**TASK GOAL:**
A verbatim reproduction of every entry is the expected answer.

Records from a data source:
##############################

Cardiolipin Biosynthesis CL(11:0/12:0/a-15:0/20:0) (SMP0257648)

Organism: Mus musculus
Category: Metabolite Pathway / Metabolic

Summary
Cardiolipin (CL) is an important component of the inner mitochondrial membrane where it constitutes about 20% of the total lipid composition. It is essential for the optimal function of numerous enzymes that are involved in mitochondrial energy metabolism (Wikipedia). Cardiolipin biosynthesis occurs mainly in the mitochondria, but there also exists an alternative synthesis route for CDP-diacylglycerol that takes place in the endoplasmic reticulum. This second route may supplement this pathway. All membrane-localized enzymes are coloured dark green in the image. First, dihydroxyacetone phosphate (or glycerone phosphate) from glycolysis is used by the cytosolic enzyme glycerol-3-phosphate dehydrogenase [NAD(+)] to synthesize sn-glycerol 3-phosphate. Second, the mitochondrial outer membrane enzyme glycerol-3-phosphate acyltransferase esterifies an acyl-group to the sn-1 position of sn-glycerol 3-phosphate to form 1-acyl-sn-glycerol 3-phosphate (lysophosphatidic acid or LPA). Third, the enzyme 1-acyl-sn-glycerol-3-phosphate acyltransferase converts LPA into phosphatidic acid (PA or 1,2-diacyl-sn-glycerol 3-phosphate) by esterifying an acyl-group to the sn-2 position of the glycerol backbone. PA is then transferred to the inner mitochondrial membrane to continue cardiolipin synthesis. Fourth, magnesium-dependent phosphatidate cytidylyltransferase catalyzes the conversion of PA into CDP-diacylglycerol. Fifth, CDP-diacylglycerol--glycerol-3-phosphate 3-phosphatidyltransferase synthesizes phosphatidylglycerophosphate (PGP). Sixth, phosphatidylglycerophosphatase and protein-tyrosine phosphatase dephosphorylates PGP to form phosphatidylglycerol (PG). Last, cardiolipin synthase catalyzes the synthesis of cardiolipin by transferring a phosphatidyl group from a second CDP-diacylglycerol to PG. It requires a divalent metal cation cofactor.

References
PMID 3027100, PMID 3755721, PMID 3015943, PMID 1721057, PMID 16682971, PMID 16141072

##############################

**WRITTEN ANSWER:**
Cardiolipin Biosynthesis CL(11:0/12:0/a-15:0/20:0) (SMP0257648)

Organism: Mus musculus
Category: Metabolite Pathway / Metabolic

Summary
Cardiolipin (CL) is an important component of the inner mitochondrial membrane where it constitutes about 20% of the total lipid composition. It is essential for the optimal function of numerous enzymes that are involved in mitochondrial energy metabolism (Wikipedia). Cardiolipin biosynthesis occurs mainly in the mitochondria, but there also exists an alternative synthesis route for CDP-diacylglycerol that takes place in the endoplasmic reticulum. This second route may supplement this pathway. All membrane-localized enzymes are coloured dark green in the image. First, dihydroxyacetone phosphate (or glycerone phosphate) from glycolysis is used by the cytosolic enzyme glycerol-3-phosphate dehydrogenase [NAD(+)] to synthesize sn-glycerol 3-phosphate. Second, the mitochondrial outer membrane enzyme glycerol-3-phosphate acyltransferase esterifies an acyl-group to the sn-1 position of sn-glycerol 3-phosphate to form 1-acyl-sn-glycerol 3-phosphate (lysophosphatidic acid or LPA). Third, the enzyme 1-acyl-sn-glycerol-3-phosphate acyltransferase converts LPA into phosphatidic acid (PA or 1,2-diacyl-sn-glycerol 3-phosphate) by esterifying an acyl-group to the sn-2 position of the glycerol backbone. PA is then transferred to the inner mitochondrial membrane to continue cardiolipin synthesis. Fourth, magnesium-dependent phosphatidate cytidylyltransferase catalyzes the conversion of PA into CDP-diacylglycerol. Fifth, CDP-diacylglycerol--glycerol-3-phosphate 3-phosphatidyltransferase synthesizes phosphatidylglycerophosphate (PGP). Sixth, phosphatidylglycerophosphatase and protein-tyrosine phosphatase dephosphorylates PGP to form phosphatidylglycerol (PG). Last, cardiolipin synthase catalyzes the synthesis of cardiolipin by transferring a phosphatidyl group from a second CDP-diacylglycerol to PG. It requires a divalent metal cation cofactor.

References
PMID 3027100, PMID 3755721, PMID 3015943, PMID 1721057, PMID 16682971, PMID 16141072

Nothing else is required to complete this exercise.